* [INFORMATION]:
EFNB2
Homo sapiens, miEAA, miRTarBase mature

microRNAs (37):
- hsa-miR-15a-5p
- hsa-miR-3689a-5p
- hsa-miR-4524b-5p
- hsa-miR-3689b-5p
- hsa-miR-4524a-5p
- hsa-miR-16-5p
- hsa-miR-3662
- hsa-miR-646
- hsa-miR-218-5p
- hsa-miR-192-5p
- hsa-miR-670-5p
- hsa-miR-204-5p
- hsa-miR-6838-5p
- hsa-miR-96-5p
- hsa-miR-339-5p
- hsa-miR-424-5p
- hsa-miR-331-3p
- hsa-miR-20b-5p
- hsa-miR-503-5p
- hsa-miR-195-5p
- hsa-miR-103a-3p
- hsa-miR-5006-3p
- hsa-miR-8077
- hsa-miR-215-5p
- hsa-miR-497-5p
- hsa-miR-4446-5p
- hsa-miR-924
- hsa-miR-627-5p
- hsa-miR-3689f
- hsa-miR-3689e
- hsa-miR-3163
- hsa-miR-3161
- hsa-miR-4755-5p
- hsa-miR-8066
- hsa-miR-582-5p
- hsa-miR-15b-5p
- hsa-miR-375-3p
# idiopathic inherited hypercalciuria

Organism: Homo sapiens
Source: GenCC gene-disease validity submissions

Genes (1):
- ADCY10 (adenylate cyclase 10): supportive (autosomal dominant, Orphanet) PMID:11932268

Identifier: MONDO:0016352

* [TASK OBJECTIVE]: Would you write out the data exactly as it reads?

* [TASK RESULT]:
EFNB2
Homo sapiens, miEAA, miRTarBase mature

microRNAs (37):
- hsa-miR-15a-5p
- hsa-miR-3689a-5p
- hsa-miR-4524b-5p
- hsa-miR-3689b-5p
- hsa-miR-4524a-5p
- hsa-miR-16-5p
- hsa-miR-3662
- hsa-miR-646
- hsa-miR-218-5p
- hsa-miR-192-5p
- hsa-miR-670-5p
- hsa-miR-204-5p
- hsa-miR-6838-5p
- hsa-miR-96-5p
- hsa-miR-339-5p
- hsa-miR-424-5p
- hsa-miR-331-3p
- hsa-miR-20b-5p
- hsa-miR-503-5p
- hsa-miR-195-5p
- hsa-miR-103a-3p
- hsa-miR-5006-3p
- hsa-miR-8077
- hsa-miR-215-5p
- hsa-miR-497-5p
- hsa-miR-4446-5p
- hsa-miR-924
- hsa-miR-627-5p
- hsa-miR-3689f
- hsa-miR-3689e
- hsa-miR-3163
- hsa-miR-3161
- hsa-miR-4755-5p
- hsa-miR-8066
- hsa-miR-582-5p
- hsa-miR-15b-5p
- hsa-miR-375-3p
# idiopathic inherited hypercalciuria

Organism: Homo sapiens
Source: GenCC gene-disease validity submissions

Genes (1):
- ADCY10 (adenylate cyclase 10): supportive (autosomal dominant, Orphanet) PMID:11932268

Identifier: MONDO:0016352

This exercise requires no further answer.